Data excerpts

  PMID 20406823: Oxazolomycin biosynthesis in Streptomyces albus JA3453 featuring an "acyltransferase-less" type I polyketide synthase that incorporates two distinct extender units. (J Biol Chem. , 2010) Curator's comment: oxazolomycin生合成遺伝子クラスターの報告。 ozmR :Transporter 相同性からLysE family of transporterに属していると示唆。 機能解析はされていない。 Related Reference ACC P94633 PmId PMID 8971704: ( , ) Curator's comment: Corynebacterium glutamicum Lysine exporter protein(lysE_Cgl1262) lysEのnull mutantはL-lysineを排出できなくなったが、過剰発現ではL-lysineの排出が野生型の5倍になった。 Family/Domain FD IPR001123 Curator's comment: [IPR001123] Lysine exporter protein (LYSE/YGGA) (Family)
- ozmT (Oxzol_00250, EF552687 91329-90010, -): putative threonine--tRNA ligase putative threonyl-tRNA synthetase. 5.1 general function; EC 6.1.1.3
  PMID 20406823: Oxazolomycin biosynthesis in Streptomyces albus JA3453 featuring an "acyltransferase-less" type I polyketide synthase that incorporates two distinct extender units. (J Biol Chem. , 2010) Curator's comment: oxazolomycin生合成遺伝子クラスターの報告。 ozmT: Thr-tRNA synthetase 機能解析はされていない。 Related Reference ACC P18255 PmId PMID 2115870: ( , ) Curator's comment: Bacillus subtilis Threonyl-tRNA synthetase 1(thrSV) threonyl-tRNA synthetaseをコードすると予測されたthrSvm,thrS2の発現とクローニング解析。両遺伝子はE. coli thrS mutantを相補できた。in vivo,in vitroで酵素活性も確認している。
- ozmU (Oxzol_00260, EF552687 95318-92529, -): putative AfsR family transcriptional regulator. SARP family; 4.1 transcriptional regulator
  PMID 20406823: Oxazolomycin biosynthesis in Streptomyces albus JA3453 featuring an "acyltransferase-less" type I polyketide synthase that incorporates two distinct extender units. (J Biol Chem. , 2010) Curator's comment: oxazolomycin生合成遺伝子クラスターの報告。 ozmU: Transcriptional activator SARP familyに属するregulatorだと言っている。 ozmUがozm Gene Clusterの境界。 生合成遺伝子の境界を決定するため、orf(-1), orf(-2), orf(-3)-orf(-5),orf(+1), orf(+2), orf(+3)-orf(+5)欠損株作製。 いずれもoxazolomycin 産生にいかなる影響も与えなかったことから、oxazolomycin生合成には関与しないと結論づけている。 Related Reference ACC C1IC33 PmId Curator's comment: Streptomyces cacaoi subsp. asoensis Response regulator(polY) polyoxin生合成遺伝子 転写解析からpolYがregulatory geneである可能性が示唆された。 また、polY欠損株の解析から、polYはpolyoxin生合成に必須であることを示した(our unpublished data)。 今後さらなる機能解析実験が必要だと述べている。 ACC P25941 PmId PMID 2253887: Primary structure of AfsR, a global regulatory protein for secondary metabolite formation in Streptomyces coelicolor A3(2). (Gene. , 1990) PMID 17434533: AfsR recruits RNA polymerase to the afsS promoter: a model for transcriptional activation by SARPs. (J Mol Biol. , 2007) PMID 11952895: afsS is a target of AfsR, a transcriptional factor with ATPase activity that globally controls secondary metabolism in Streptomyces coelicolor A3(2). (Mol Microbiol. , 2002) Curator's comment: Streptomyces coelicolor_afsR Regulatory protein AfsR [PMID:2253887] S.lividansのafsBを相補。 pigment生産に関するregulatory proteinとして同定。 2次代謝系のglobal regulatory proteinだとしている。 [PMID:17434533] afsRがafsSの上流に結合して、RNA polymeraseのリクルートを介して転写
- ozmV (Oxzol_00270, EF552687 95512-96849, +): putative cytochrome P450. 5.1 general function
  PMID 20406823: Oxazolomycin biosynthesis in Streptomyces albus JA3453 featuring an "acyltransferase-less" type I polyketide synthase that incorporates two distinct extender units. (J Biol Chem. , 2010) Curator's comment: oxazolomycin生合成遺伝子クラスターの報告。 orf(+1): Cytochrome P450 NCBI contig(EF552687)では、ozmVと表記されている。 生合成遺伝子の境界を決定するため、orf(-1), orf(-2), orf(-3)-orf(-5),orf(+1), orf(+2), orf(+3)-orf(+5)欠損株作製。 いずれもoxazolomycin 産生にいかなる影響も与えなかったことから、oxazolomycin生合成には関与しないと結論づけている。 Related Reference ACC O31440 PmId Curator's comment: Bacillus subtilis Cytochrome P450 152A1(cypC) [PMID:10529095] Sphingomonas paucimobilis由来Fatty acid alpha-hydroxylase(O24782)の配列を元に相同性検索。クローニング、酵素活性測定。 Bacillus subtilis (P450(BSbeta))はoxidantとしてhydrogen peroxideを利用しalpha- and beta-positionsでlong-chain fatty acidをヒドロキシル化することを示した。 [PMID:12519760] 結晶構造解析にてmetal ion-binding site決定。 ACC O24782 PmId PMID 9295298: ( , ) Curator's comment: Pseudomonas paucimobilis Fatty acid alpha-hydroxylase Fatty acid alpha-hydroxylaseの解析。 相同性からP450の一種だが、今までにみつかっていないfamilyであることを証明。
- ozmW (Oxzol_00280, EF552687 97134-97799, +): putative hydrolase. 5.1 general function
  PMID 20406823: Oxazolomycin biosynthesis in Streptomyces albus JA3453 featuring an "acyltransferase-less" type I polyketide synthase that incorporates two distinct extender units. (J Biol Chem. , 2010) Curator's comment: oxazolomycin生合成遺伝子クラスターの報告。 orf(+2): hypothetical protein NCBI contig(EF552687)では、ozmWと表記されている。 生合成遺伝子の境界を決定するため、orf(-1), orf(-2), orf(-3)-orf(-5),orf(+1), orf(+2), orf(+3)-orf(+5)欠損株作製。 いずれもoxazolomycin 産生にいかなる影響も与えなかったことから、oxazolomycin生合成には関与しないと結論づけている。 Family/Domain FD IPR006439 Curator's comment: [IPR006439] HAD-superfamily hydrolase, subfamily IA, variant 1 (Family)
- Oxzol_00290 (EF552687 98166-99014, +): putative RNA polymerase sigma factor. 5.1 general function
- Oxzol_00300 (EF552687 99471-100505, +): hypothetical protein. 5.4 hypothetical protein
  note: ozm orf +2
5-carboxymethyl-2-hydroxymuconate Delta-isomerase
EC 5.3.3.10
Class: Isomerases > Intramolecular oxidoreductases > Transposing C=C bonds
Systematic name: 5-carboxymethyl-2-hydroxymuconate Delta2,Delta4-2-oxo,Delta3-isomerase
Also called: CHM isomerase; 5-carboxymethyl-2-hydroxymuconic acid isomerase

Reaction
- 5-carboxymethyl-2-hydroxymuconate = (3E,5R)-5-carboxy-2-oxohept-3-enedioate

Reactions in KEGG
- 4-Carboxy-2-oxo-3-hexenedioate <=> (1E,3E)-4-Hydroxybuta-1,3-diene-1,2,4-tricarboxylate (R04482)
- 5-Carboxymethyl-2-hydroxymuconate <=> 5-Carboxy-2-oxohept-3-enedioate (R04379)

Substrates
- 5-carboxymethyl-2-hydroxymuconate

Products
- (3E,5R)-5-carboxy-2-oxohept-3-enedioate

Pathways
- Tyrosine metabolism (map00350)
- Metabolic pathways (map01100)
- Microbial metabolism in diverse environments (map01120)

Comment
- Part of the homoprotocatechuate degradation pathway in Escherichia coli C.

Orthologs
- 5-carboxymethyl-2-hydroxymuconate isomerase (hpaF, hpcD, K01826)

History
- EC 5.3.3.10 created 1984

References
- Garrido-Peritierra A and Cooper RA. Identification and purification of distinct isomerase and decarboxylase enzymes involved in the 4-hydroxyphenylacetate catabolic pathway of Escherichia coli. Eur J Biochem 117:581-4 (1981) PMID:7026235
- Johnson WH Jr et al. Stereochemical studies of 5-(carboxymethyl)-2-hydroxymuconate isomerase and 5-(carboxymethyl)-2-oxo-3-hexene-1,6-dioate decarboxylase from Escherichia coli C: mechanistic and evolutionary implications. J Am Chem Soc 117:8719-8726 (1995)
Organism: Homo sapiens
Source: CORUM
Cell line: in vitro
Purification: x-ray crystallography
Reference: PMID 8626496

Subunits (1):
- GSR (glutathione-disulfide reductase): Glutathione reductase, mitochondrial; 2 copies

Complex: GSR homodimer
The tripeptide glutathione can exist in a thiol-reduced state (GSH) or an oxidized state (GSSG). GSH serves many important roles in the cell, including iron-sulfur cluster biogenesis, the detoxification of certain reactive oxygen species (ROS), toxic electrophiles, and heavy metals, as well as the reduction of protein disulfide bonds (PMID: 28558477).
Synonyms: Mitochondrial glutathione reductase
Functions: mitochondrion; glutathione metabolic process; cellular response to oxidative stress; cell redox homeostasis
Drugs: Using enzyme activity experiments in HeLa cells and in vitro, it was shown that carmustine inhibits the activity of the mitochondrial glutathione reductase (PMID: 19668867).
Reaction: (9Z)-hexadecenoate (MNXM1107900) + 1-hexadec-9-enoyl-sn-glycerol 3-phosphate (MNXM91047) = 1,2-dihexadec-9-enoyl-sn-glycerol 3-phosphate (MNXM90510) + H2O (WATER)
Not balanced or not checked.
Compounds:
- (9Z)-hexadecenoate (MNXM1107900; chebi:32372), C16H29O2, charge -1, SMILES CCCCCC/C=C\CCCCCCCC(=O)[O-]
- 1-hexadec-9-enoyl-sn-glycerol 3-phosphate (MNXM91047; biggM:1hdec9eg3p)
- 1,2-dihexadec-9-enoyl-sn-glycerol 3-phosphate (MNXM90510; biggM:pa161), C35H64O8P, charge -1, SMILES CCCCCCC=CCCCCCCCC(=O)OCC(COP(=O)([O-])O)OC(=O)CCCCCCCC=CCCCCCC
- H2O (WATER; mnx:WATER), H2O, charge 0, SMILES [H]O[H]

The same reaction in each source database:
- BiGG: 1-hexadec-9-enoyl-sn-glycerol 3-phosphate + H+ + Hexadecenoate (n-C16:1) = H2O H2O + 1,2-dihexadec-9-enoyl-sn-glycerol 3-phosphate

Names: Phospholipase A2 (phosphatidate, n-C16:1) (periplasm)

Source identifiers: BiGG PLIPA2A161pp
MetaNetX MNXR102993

Work to be completed
Take the stretch of lines above from the one containing "- Johnson WH" through the one containing "- GSR (glutathione-disulfide" and repeat it exactly, adding no other line.

Output for this exercise
- Johnson WH Jr et al. Stereochemical studies of 5-(carboxymethyl)-2-hydroxymuconate isomerase and 5-(carboxymethyl)-2-oxo-3-hexene-1,6-dioate decarboxylase from Escherichia coli C: mechanistic and evolutionary implications. J Am Chem Soc 117:8719-8726 (1995)
Organism: Homo sapiens
Source: CORUM
Cell line: in vitro
Purification: x-ray crystallography
Reference: PMID 8626496

Subunits (1):
- GSR (glutathione-disulfide reductase): Glutathione reductase, mitochondrial; 2 copies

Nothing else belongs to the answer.